*What the task asks*
Please give the data below again in full, exactly as it stands.

*Data shown*
=== Section Start ===
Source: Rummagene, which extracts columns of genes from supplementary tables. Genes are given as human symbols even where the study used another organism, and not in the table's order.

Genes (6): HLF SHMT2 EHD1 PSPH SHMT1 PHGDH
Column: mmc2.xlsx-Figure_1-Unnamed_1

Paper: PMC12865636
=== Section End ===
*Output below*
Source: Rummagene, which extracts columns of genes from supplementary tables. Genes are given as human symbols even where the study used another organism, and not in the table's order.

Genes (6): HLF SHMT2 EHD1 PSPH SHMT1 PHGDH
Column: mmc2.xlsx-Figure_1-Unnamed_1

Paper: PMC12865636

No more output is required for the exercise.